3D-printed drones: The future of warfare?
It’s like learning about the newest celebrity couple. The only difference is that you won’t read about this development in the tabloids. The United States didn’t really need any more incentive to outdo other countries in military technology, but 3D printing is an attractive avenue to further enhance our growing preference for drone warfare. It’ll be a few years before a printer can churn out MQ-9 Reaper Drone parts lickety-split with the press of a button, but progress is underway.
This push comes from a growing unmanned aircraft arms race between countries. It’s not just the US that loves its flying death-bots, so the faster and easier we can produce them, the better.
Ben FitzGerald, the Director of the Technology and National Security Program at the Center for a New American Security had this to say about a recently released report called “Process Over Platforms: A Paradigm Shift in Acquisition Through Advanced Manufacturing:”
“It is broken down as follows, instead of creating costly manned aircraft in small amounts, the defense department might be able to build thousands of custom drones with the assistance of 3D printed parts, through the use of automatic assembly lines, which are on at all hours of the day.”
The title of the report is a mouthful, but it basically says that the US military wants to rely more heavily on a strategy of drone warfare, and 3D printing might be the solution to a speedy “army” ready to deploy at the click of a button.
Thankfully, the marriage between drones and 3D printing isn’t all about war. “Amazon Prime Air” catapulted innocuous drones for civilians to the front pages a few months ago. Businesses like Amazon can benefit from a method of drone-production that can quickly replace downed delivery-bots and also increase the fleet.
The common folk can also print drones. A website titled “DIY Drones” offers instructions on how to print drone parts with consumer 3D printers. A Kickstarter project called Hex is a 3D printed and customizable smartphone-controlled drone for the RC enthusiast in all of us.

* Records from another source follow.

Phosphatidylethanolamine (PE) biosynthesis - PS decarboxylation pathway (Dmel)
GO-CAM causal activity model. Organism: Drosophila melanogaster.
Gene products: Pisd, slmo

Activities:
1. phosphatidylserine decarboxylase activity, enabled by Pisd [mutant phenotype: PMID 39680501]
   3-sn-phosphatidyl-L-serine(1-) (located in mitochondrial inner membrane) => 1,2-diacyl-sn-glycero-3-phosphoethanolamine zwitterion (located in mitochondrial inner membrane) [PMID 39680501]
   occurs in: mitochondrial inner membrane [PMID 33064773]
   part of: phosphatidylethanolamine biosynthetic process [PMID 39680501]
2. phosphatidylserine transfer activity, enabled by slmo [direct assay: PMID 39680501]
   3-sn-phosphatidyl-L-serine(1-) (located in mitochondrial outer membrane) => 3-sn-phosphatidyl-L-serine(1-) (located in mitochondrial inner membrane) [PMID 39680501]
   occurs in: mitochondrial intermembrane space [PMID 39680501]
   part of: intermembrane phospholipid transfer [PMID 39680501]
Targets with no sign in the literature, counted as activated by default (243):
- KCTD13: ExTRI; PMID 15757666, 19115315
- TFAP2A: ExTRI; PMID 10588870, 10645007, 10704285, 10966787, 11373277, 11406275, 12072434, 16520390, 17525739, 18472212, 19115315, 20195529 and 9 more
- KLF16: ExTRI, NTNU curated; PMID 18472212
- SLC5A6: ExTRI; PMID 17135299
- MYH13: ExTRI; PMID 15864745
- COL1A1: TRRUST; PMID 10775443
- BHLHE23: ExTRI, NTNU curated; PMID 21858141
- SCD: ExTRI; PMID 2606350, 7574486
- SP1: DoRothEA-A, ExTRI, HTRI; PMID 12169688, 1634545, 18472212, 18996436, 9154804
- CSH1 (chorionic somatomammotropin hormone 1): DoRothEA-A, HTRI, TRRUST; PMID 10715552
- GH1: ExTRI; PMID 1427648
- SERPINA5: ExTRI; PMID 9601089
- HPGDS: ExTRI; PMID 10998423
- CA2 (carbonic anhydrase 2): ExTRI; PMID 8463242
- CSTA: ExTRI; PMID 11095974
- HBB (hemoglobin subunit beta): ExTRI, GEREDB; PMID 2740349
- SLC9A1: ExTRI; PMID 12619893, 18951995
- ILK: ExTRI; PMID 19147542, 19176380, 24361375
- PLIN2: ExTRI; PMID 22347525
- BDKRB2: ExTRI; PMID 8995244
- SERPINE1: DoRothEA-A, HTRI; PMID 8342330
- AXIN1: ExTRI; PMID 2822255
- SLC5A5: ExTRI; PMID 12475396
- ACADVL (acyl-CoA dehydrogenase very long chain): ExTRI, GEREDB; PMID 10607478, 14611808
- FMR1: DoRothEA-A, ExTRI, HTRI; PMID 10612627, 15930016, 16886907
- POU4F3: ExTRI, NTNU curated; PMID 21858141
- HTT: TRRUST; PMID 11483245
- FABP1: ExTRI; PMID 7574486
- FOXA1: ExTRI, IntAct, NTNU curated, TRRUST; PMID 22577344, 24835590
- SAA1: ExTRI; PMID 10601277, 11278660
- FOXP3: IntAct; PMID 19109157
- TNK1: ExTRI; PMID 19481140
- ESR1: ExTRI; PMID 10497269, 19458056, 9850080
- CRH: ExTRI; PMID 12062896, 20195529
- LORICRIN: ExTRI; PMID 12200429
- ASXL2: ExTRI; PMID 21047783
- DST: ExTRI; PMID 8049559
- USF1 (upstream transcription factor 1): ExTRI; PMID 17905638
- MYC: ExTRI; PMID 8276360, 9632747
- FABP4: ExTRI; PMID 7477299
- CFC1: ExTRI; PMID 12642581
- MYH11: ExTRI; PMID 12600823
- FABP2: ExTRI; PMID 10090146, 9315651
- RB1: ExTRI; PMID 11835395, 21850486, 9632747, 9776742
- CTSG: ExTRI; PMID 22745243
- PDLIM7: ExTRI; PMID 17546492
- TFAP2D (transcription factor AP-2 delta): ExTRI; PMID 11095974
- GPX1: ExTRI; PMID 22964634
- MAPT: NTNU curated; PMID 10987820
- CHRNA7: ExTRI; PMID 21979958
- SMARCB1: ExTRI; PMID 9468224
- SYN2: ExTRI; PMID 19842069, 7592648
- PSMC6: ExTRI; PMID 11007955, 19089912
- AQP1: ExTRI; PMID 23393395
- PPP2R1A: ExTRI; PMID 22827437
- FST: ExTRI; PMID 18768463
- FHIT: ExTRI; PMID 9776742
- MMP9 (matrix metallopeptidase 9): ExTRI, TRRUST; PMID 14673159, 17224907, 9748266
- KCTD1: ExTRI; PMID 19115315
- CITED2 (Cbp/p300 interacting transactivator with ED-rich tail 2): ExTRI; PMID 12586840
- IGFBP3: ExTRI; PMID 17875680, 23810988
- CXCL1: ExTRI, NTNU curated; PMID 21134476
- ASXL1: ExTRI; PMID 21047783
- CCL13: ExTRI; PMID 10049733
- L1CAM: TRRUST; PMID 12077189
- TNF: ExTRI; PMID 11991968, 18930140, 1909740, 23381555, 8886268
- IL6: ExTRI; PMID 16616959, 9480831
- INHA: ExTRI; PMID 21659426
- PI3: ExTRI; PMID 9786898
- SLC1A3: ExTRI, NTNU curated; PMID 16520390
- APP: DoRothEA-A, ExTRI, HTRI, TRRUST; PMID 17651731, 9048735
- HCRT: ExTRI; PMID 10608823
- PRKACA (protein kinase cAMP-activated catalytic subunit alpha): ExTRI; PMID 12169688, 16790435, 7958425
- CD36: ExTRI; PMID 20659467
- IL3: ExTRI, NTNU curated; PMID 10480868
- NF1: ExTRI; PMID 7576307, 8024598
- IAPP: ExTRI; PMID 16533807
- CCK: ExTRI; PMID 11022044
- SNAP91 (synaptosome associated protein 91): TRRUST; PMID 14532018
- FGFR1: ExTRI; PMID 19699737, 20046871, 2822255
- SLC2A4: ExTRI; PMID 7574486, 9786898
- CHD5: ExTRI; PMID 24243398, 24454811
- CSF2: ExTRI; PMID 10608823
- ANXA5: ExTRI; PMID 9854034
- TMPRSS11D (transmembrane serine protease 11D): ExTRI; PMID 7745611
- TIMP2: TRRUST; PMID 8810321
- S100A4: ExTRI, NTNU curated; PMID 24174222
- RRM2: ExTRI, NTNU curated; PMID 11978967
- MPG: ExTRI, TRRUST; PMID 10563836
- CARM1: ExTRI; PMID 23343772
- PTGDS: ExTRI; PMID 17574780
- PRPH (peripherin): GEREDB; PMID 10842061
- BACE1: ExTRI, TRRUST; PMID 14701757, 15059977
- CFTR: TRRUST; PMID 10652362
- FGF3 (fibroblast growth factor 3): ExTRI; PMID 12903198
- ITGAX: ExTRI; PMID 7678251
- SPHK1: ExTRI; PMID 17555548
- ADD1: ExTRI; PMID 15060163
- KIT: ExTRI, TRRUST; PMID 11310795, 20805990, 9687504
- GPRC5A (G protein-coupled receptor class C group 5 member A): ExTRI, NTNU curated; PMID 14706456
- SMPD1: DoRothEA-A, HTRI; PMID 10224156
- KCTD10: ExTRI, HTRI; PMID 19115315, 19154347
- IMPDH2: TRRUST; PMID 7896827
- GUSB: TRRUST; PMID 15526106
- HMOX1: ExTRI, NTNU curated, TRRUST; PMID 8016102
- TP53BP1: ExTRI; PMID 10835425
- PPP2CA (protein phosphatase 2 catalytic subunit alpha): ExTRI; PMID 19750005
- HPN: ExTRI, NTNU curated; PMID 10411637
- TH: ExTRI, TFactS, TRRUST; PMID 11146001, 9751166
- POMGNT2: ExTRI; PMID 15890474
- PRKCG: ExTRI; PMID 14729073
- NPM1: ExTRI, NTNU curated; PMID 20145123
- SLC34A1 (solute carrier family 34 member 1): ExTRI; PMID 10710545
- GJB2: ExTRI; PMID 11335942
- TGFA (transforming growth factor alpha): ExTRI; PMID 10076050, 11952158, 18579641, 9162057, 9174059
- APOE: ExTRI; PMID 10966787, 12595566, 15181251, 8922411
- TGFBR1 (transforming growth factor beta receptor 1): ExTRI; PMID 15905358
- OAT: ExTRI, TRRUST; PMID 2373169, 7523372
- NPY: ExTRI; PMID 10847586, 8123590, 9572272
- CDKN1B (cyclin dependent kinase inhibitor 1B): ExTRI; PMID 19672266
- TBXA2R: ExTRI; PMID 23343772
- KRAS: ExTRI; PMID 8759021
- UBC: ExTRI; PMID 12903198
- PTGER4: ExTRI; PMID 17237224
- CCND3: ExTRI; PMID 9503147
- WDTC1: ExTRI; PMID 15117841
- TALDO1: ExTRI; PMID 14702349
- COMMD7: ExTRI; PMID 21908409
- RECQL4: ExTRI, NTNU curated; PMID 10552928
- GPX4: TRRUST; PMID 10428483
- HRK: ExTRI; PMID 23159945
- IGF2: ExTRI, NTNU curated; PMID 9771969
- SP3: ExTRI; PMID 16024108
- LTF: ExTRI; PMID 9666128
- MMP2: DoRothEA-A, ExTRI, GEREDB, HTRI, TRRUST; PMID 10506168, 10589685, 11739124, 11773059, 15317818, 17666398, 18980971, 19853299, 19939245, 20145123
- DLK1: ExTRI; PMID 17549389, 23085542
- CHGB: ExTRI; PMID 16987240
- TNFRSF11A: ExTRI; PMID 11373277
- GDNF: ExTRI; PMID 17555548
- UNG: ExTRI; PMID 19411194
- ADRA2B: TRRUST; PMID 15037199
- TP73: ExTRI; PMID 10574463
- AXL: ExTRI; PMID 19463168
- LTA: ExTRI; PMID 9632747
- NRP1: ExTRI; PMID 20459791
- FXN: ExTRI, NTNU curated; PMID 20808827
- NR2F2: ExTRI; PMID 20195529
- IFNGR1: ExTRI; PMID 22182699
- CRX (cone-rod homeobox): TRRUST; PMID 12408971
- ADAMTS7: ExTRI; PMID 8610173
- PVR: DoRothEA-A, ExTRI, GEREDB, HTRI, TRRUST; PMID 9880562
- LPL: ExTRI; PMID 16890192, 17549389, 18948972
- TLR2: ExTRI; PMID 23680675
- POLD2: TRRUST; PMID 10978529
- CREBBP: ExTRI; PMID 12169688, 12586840, 17905638
- CHAT: ExTRI; PMID 9135054
- NR3C1: ExTRI, NTNU curated, TRRUST; PMID 7794935, 9015328
- RET: ExTRI; PMID 22878616
- GRIN1: ExTRI; PMID 15950782
- NUP214: ExTRI; PMID 11835395, 8610173
- BST2: ExTRI; PMID 23840623
- MLIP: ExTRI; PMID 21084835
- SMARCA4: ExTRI; PMID 15317818
- ST3GAL5 (ST3 beta-galactoside alpha-2,3-sialyltransferase 5): ExTRI; PMID 15890474
- MXI1: ExTRI; PMID 10497252
- TNFAIP1: ExTRI; PMID 19115315
- FAS: ExTRI, NTNU curated, TRRUST; PMID 11310795, 7528667
- VEGFA: DoRothEA-A, ExTRI, HTRI, NTNU curated, TRRUST; PMID 11007955, 11191053, 11731421, 12570801, 14744778, 16790435, 23506169, 8466753, 9049304
- ADIPOQ: ExTRI; PMID 15764598, 21345437, 23381555
- MIA: ExTRI; PMID 9478951
- GAST (gastrin): TRRUST; PMID 2566164
- ITGA10: ExTRI; PMID 17726260
- CD5: ExTRI; PMID 12023358
- SPRY2 (sprouty RTK signaling antagonist 2): TRRUST; PMID 14644509
- CDH3: ExTRI; PMID 9328434
- AFP: ExTRI; PMID 11278660
- HLA-DQA1: ExTRI; PMID 19750005
- PTHLH: ExTRI; PMID 12654297
- MYOD1: ExTRI; PMID 8120060
- BAG3: ExTRI; PMID 19282432
- NEFL: ExTRI; PMID 7745611
- RAD51B (RAD51 paralog B): ExTRI; PMID 9878257
- APAF1: ExTRI; PMID 16533807
- IRS1 (insulin receptor substrate 1): ExTRI; PMID 20097161
- GZMB: ExTRI; PMID 2233710
- GALNT3: TRRUST; PMID 10626815
- ADRA1A: TRRUST; PMID 10520459
- PTPA: NTNU curated; PMID 22827437
- NGF: ExTRI; PMID 11420667
- IVL: ExTRI, NTNU curated; PMID 12192491, 9219563
- SLC10A7: ExTRI; PMID 9839801
- TP53: ExTRI; PMID 11007955
- VDR: ExTRI; PMID 10919269
- KLK3: ExTRI; PMID 9154804
- CA9: ExTRI; PMID 11672442
- AP3B1: ExTRI; PMID 23607685
- KCNE1 (potassium voltage-gated channel subfamily E regulatory subunit 1): ExTRI; PMID 16790435
- TNFAIP3: ExTRI; PMID 20459791
- DEK (DEK proto-oncogene): ExTRI; PMID 12595566
- GIP: ExTRI; PMID 2739653
- EGFR: ExTRI, TRRUST; PMID 14522076, 16449191, 8621697
- TFAP2C: ExTRI; PMID 18218085
- OPRD1 (opioid receptor delta 1): GEREDB; PMID 10737590
- MAP3K8: ExTRI; PMID 9603908
- PECAM1: ExTRI, NTNU curated; PMID 8955189
- TARBP2: ExTRI; PMID 16343534
- RAD21: ExTRI; PMID 12145340
- CCND2: ExTRI; PMID 9339900
- IRF6: ExTRI; PMID 18836445
- GGT1 (gamma-glutamyltransferase 1): ExTRI, NTNU curated; PMID 9115259
- OGA (O-GlcNAcase): ExTRI; PMID 17905638
- TERT: ExTRI, GEREDB; PMID 18754863, 19701232
- H3C13: ExTRI; PMID 11018030, 11835395, 9776742
- TP63: ExTRI; PMID 23343772
- TGFBR2: ExTRI; PMID 15905358
- CRYAA: ExTRI; PMID 11969252
- FREM2: IntAct; PMID 24835590
- KRT14: ExTRI; PMID 12192491, 9154804
- ABL1: ExTRI; PMID 7678251
- SLC1A2: ExTRI; PMID 16520390
- DRD1: ExTRI; PMID 21978078
- CCNB1: TRRUST; PMID 7739559
- NPPA: ExTRI; PMID 11821706
- CALR: ExTRI; PMID 18606846
- DMD: ExTRI; PMID 19943855
- CFD: ExTRI; PMID 9284822
- RBL2 (RB transcriptional corepressor like 2): ExTRI; PMID 11420667, 8798715
- INSR: ExTRI; PMID 16707431, 18310298
- CTBP1: ExTRI; PMID 23343772
- CBX5: ExTRI; PMID 21047783
- CYP11A1: ExTRI, TRRUST; PMID 10446912, 17213386
- HIP1: TRRUST; PMID 11517213
- FBLN1 (fibulin 1): ExTRI; PMID 11829738
- GNRH1: GEREDB; PMID 10842061
- CD44: ExTRI; PMID 11835395
- SOX17: ExTRI; PMID 14969394
- SP2: ExTRI; PMID 18996436
- CYP17A1 (cytochrome P450 family 17 subfamily A member 1): ExTRI; PMID 15001547
- TAC1: ExTRI, NTNU curated; PMID 7632730
- AGXT: ExTRI; PMID 12169688
- AMY2A: ExTRI; PMID 19411194
- ADA: ExTRI; PMID 9765260
- ST3GAL4: ExTRI; PMID 10198243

These consumer developments are especially noteworthy. They’re like an updated version of Legos, and who doesn’t love to play with those? Kids (and adults!) can flex their aviation muscles with mini drones like these leading to another realm of creativity and hands-on learning about engineering and new technology. I for one, would much rather see a focus on Kickstarter projects like Hex than a military push for more developments in warfare.